I do not deny that common sense requires, and that this Court often has said, that the Bill of Rights’ safeguards should be given a liberal construction. This principle, however, does not justify construing the search and seizure amendment as applying to eavesdropping or the “seizure” of conversations. The Fourth Amendment was aimed directly at the abhorred practice of breaking in, ransacking and searching homes and other buildings and seizing people’s personal belongings without warrants issued by magistrates. The Amendment deserves, and this Court has given it, a liberal construction in order to protect against warrantless searches of buildings and seizures of tangible personal effects. But, until today, this Court has refused to say that eavesdropping comes within the ambit of Fourth Amendment restrictions. . . .

Since I see no way in which the words of the Fourth Amendment can be construed to apply to eavesdropping, that closes the matter for me. In interpreting the Bill of Rights, I willingly go as far as a liberal construction of the language takes me, but I simply cannot in good conscience give a meaning to words which they have never before been thought to have and which they certainly do not have in common ordinary usage.
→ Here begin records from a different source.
Organism: Brenneria rubrifaciens. Proteins placed by automatic annotation (unreviewed entries).

Member. Genes: mpaA (EH207_08160, A0A4P8QYI6)
  L-alanyl-gamma-D-glutamyl-meso-2,6-diaminopimelate + H2O = L-alanyl-D-glutamate + meso-2,6-diaminopimelate [RHEA:28398]

Pathway: peptidoglycan degradation (cell wall degradation) in Brenneria rubrifaciens.
Fructose and mannose metabolism in Paenibacillus borealis DSM 13188
Subsystem of EMBL GEMs Paenibacillus borealis DSM 13188, a genome-scale metabolic model of Paenibacillus borealis DSM 13188. It holds 3 reactions and 4 genes.
The model file names no subsystems; reactions are grouped by the subsystem or pathway that their identifiers have in BiGG, VMH, KEGG or MetaCyc.

1. D Fructose 1 phosphate D glyceraldehyde 3 phosphate lyase (FBA2), EC 4.1.2.13
   D-Fructose 1-phosphate ⇌ Dihydroxyacetone phosphate + D-Glyceraldehyde  (cytosol)
   Genes: WP_042209993.1

2. L-rhamnose transport via proton symport (RMNt)
   H+ [extracellular space] + L-Rhamnose [extracellular space] → H+ [cytosol] + L-Rhamnose [cytosol]
   Genes: WP_042219299.1

3. D sorbitol dehydrogenase  D fructose producing (SBTD_D2), EC 1.1.1.15
   NAD+ + D-Sorbitol → D-Fructose + H+ + NADH  (cytosol)
   Genes: WP_042210845.1 or WP_042213866.1
- ATP + DTMP <-> ADP + DTDP in the cytosol. DTMP kinase (EC 2.7.4.9), no gene assigned.
- ATP + DTDP <-> ADP + DTTP in the cytosol. Nucleoside-diphosphate kinase (ATP:dTDP) (EC 2.7.4.6), encoded by YP_001296294.1.
- DTTP + H2O -> DTMP + H+ + Diphosphate in the cytosol. Nucleoside triphosphate pyrophosphorylase (dttp) (EC 3.6.1.19), encoded by YP_001296629.1.
- DTMP + H2O -> Phosphate + Thymidine in the cytosol. 5'-nucleotidase (dTMP) (EC 3.1.3.89), encoded by YP_001296245.1 or YP_001296702.1 or YP_001297188.1.
- ATP + Thymidine -> ADP + DTMP + H+ in the cytosol. Thymidine kinase (ATP:thymidine) (EC 2.7.1.21), encoded by YP_001295968.1.
- ATP + DUMP <-> ADP + DUDP in the cytosol. Uridylate kinase (dUMP) (EC 2.7.4.9), encoded by YP_001295364.1 or YP_001296586.1.
- ATP + DUDP <-> ADP + DUTP in the cytosol. Nucleoside-diphosphate kinase (ATP:dUDP) (EC 2.7.4.6), encoded by YP_001296294.1.
- DUTP + H2O -> DUMP + H+ + Diphosphate in the cytosol. DUTP diphosphatase (EC 3.6.1.23), encoded by YP_001297304.1.
- GTP + H+ + H2O -> Ammonium + XTP in the cytosol. GTP amine hydrolysis (spontaneous), encoded by spontaneous.
- H2O + XTP -> H+ + Diphosphate + Xanthosine 5'-phosphate in the cytosol. Nucleoside triphosphate pyrophosphorylase (xtp) (EC 3.6.1.66), encoded by YP_001296690.1.
- H2O + Xanthosine 5'-phosphate -> Phosphate + Xanthosine in the cytosol. 5'-nucleotidase (XMP) (EC 3.1.3.5), encoded by YP_001296702.1 or YP_001297188.1.
- ATP + GDP <-> ADP + GTP in the cytosol. Nucleoside-diphosphate kinase (ATP:GDP) (EC 2.7.4.6), encoded by YP_001296294.1.
- ATP + UDP <-> ADP + UTP in the cytosol. Nucleoside-diphosphate kinase (ATP:UDP) (EC 2.7.4.6), encoded by YP_001296294.1.
- H2O + UTP -> H+ + Diphosphate + UMP in the cytosol. Nucleoside triphosphate pyrophosphorylase (utp) (EC 3.6.1.8), encoded by YP_001296629.1.
- ATP + H+ + Nicotinate D-ribonucleotide <-> Deamino-NAD+ + Diphosphate in the cytosol. Nicotinate-nucleotide adenylyltransferase (EC 2.7.7.18), encoded by YP_001295081.1.
- CMP + H2O -> Cytidine + Phosphate in the cytosol. 5'-nucleotidase (CMP) (EC 3.1.3.91), encoded by YP_001296702.1 or YP_001297188.1.
- Cytidine + H+ + H2O -> Ammonium + Uridine in the cytosol. Cytidine deaminase (EC 3.5.4.5), encoded by YP_001296278.1.
- ATP + Cytidine -> ADP + CMP + H+ in the cytosol. ATP:cytidine 5'-phosphotransferase (EC 2.7.1.48), encoded by YP_001296017.1.
- Cytidine + GTP -> CMP + GDP + H+ in the cytosol. Cytidine kinase (GTP) (EC 2.7.1.48), encoded by YP_001296017.1.
- AMP + H2O -> Adenosine + Phosphate in the cytosol. 5'-nucleotidase (AMP) (EC 3.1.3.5), encoded by YP_001296702.1 or YP_001297188.1.
- Adenosine + ATP -> ADP + AMP + H+ in the cytosol. Adenosine kinase (EC 2.7.1.74), encoded by YP_001295133.1 or YP_001295196.1.
- GTP + H2O -> GDP + H+ + Phosphate in the cytosol. Nucleoside-triphosphatase (GTP) (EC 3.6.5.6), encoded by YP_001295183.1.
- GTP + H2O -> GMP + H+ + Diphosphate in the cytosol. Nucleoside triphosphate pyrophosphorylase (gtp) (EC 3.6.1.8), encoded by YP_001295582.1 or YP_001296629.1.
- ATP + H2O -> AMP + H+ + Diphosphate in the cytosol. Nucleoside triphosphate pyrophosphorylase (atp) (EC 3.6.1.8), encoded by YP_001296629.1.
- H+ + Phosphoenolpyruvate + UDP -> Pyruvate + UTP in the cytosol. Pyruvate kinase(2) (EC 2.7.1.40), encoded by YP_001295140.1.
- GDP + H+ + Phosphoenolpyruvate -> GTP + Pyruvate in the cytosol. Pyruvate kinase(3) (EC 2.7.1.40), encoded by YP_001295140.1.
- ADP + Reduced thioredoxin -> DADP + H2O + Oxidized thioredoxin in the cytosol. Ribonucleoside-diphosphate reductase (ADP) (EC 1.17.4.1), encoded by YP_001295194.1 or (YP_001295386.1 and YP_001295387.1) or (YP_001295386.1 and YP_001295387.1 and YP_001296602.1).
- ATP + DAMP <-> ADP + DADP in the cytosol. Deoxyadenylate kinase (EC 2.7.4.3), encoded by YP_001296253.1 or YP_001296520.1.
- ATP + DADP <-> ADP + DATP in the cytosol. Nucleoside-diphosphate kinase (ATP:dADP) (EC 2.7.4.6), encoded by YP_001296294.1.
- DATP + H+ + H2O -> DITP + Ammonium in the cytosol. DATP amine hydrolysis (spontaneous), encoded by spontaneous.
- DITP + H2O -> DIMP + H+ + Diphosphate in the cytosol. Nucleoside triphosphate pyrophosphorylase (ditp) (EC 3.6.1.66), encoded by YP_001296629.1 or YP_001296690.1.
- DIMP + H2O -> Deoxyinosine + Phosphate in the cytosol. 5'-nucleotidase (dIMP), no gene assigned.
- DATP + H2O -> DAMP + H+ + Diphosphate in the cytosol. Nucleoside triphosphate pyrophosphorylase (datp) (EC 3.6.1.19), encoded by YP_001296629.1.
- DAMP + H2O -> Deoxyadenosine + Phosphate in the cytosol. 5'-nucleotidase (dAMP) (EC 3.1.3.89), encoded by YP_001296702.1 or YP_001297188.1.
- GDP + Reduced thioredoxin -> DGDP + H2O + Oxidized thioredoxin in the cytosol. Ribonucleoside-diphosphate reductase (GDP) (EC 1.17.4.1), encoded by YP_001295194.1 or (YP_001295386.1 and YP_001295387.1) or (YP_001295386.1 and YP_001295387.1 and YP_001296602.1).
- ATP + DGMP <-> ADP + DGDP in the cytosol. Deoxyguanylate kinase (dGMP:ATP) (EC 2.7.4.8), encoded by YP_001295279.1.
- ATP + DGDP <-> ADP + DGTP in the cytosol. Nucleoside-diphosphate kinase (ATP:dGDP) (EC 2.7.4.6), encoded by YP_001296294.1.
- DGTP + H2O -> DGMP + H+ + Diphosphate in the cytosol. Nucleoside triphosphate pyrophosphorylase (dgtp) (EC 3.6.1.19), encoded by YP_001295582.1 or YP_001296629.1.
- DGMP + H2O -> Deoxyguanosine + Phosphate in the cytosol. 5'-nucleotidase (dGMP) (EC 3.1.3.89), encoded by YP_001296702.1 or YP_001297188.1.
- DGTP + H2O -> Deoxyguanosine + Inorganic triphosphate in the cytosol. Nucleoside triphosphate tripolyhydrolase (EC 3.1.5.1), encoded by YP_001295216.1.
- Reduced thioredoxin + UDP -> DUDP + H2O + Oxidized thioredoxin in the cytosol. Ribonucleoside-diphosphate reductase (UDP) (EC 1.17.4.1), encoded by YP_001295194.1 or (YP_001295386.1 and YP_001295387.1) or (YP_001295386.1 and YP_001295387.1 and YP_001296602.1).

I will not distort the words of the Amendment in order to “keep the Constitution up to date” or “to bring it into harmony with the times.” It was never meant that this Court have such power, which, in effect, would make us a continuously functioning constitutional convention. . . .

The Fourth Amendment protects privacy only to the extent that it prohibits unreasonable searches and seizures of “persons, houses, papers, and effects.” No general right is created by the Amendment so as to give this Court the unlimited power to hold unconstitutional everything which affects privacy. Certainly the Framers, well acquainted as they were with the excesses of governmental power, did not intend to grant this Court such omnipotent lawmaking authority as that. The history of governments proves that it is dangerous to freedom to repose such powers in courts.

For these reasons I respectfully dissent.

Footnotes
  1. 1. Justice Stewart’s footnote: “See Osborn v. United States, 385 US 323, 330.”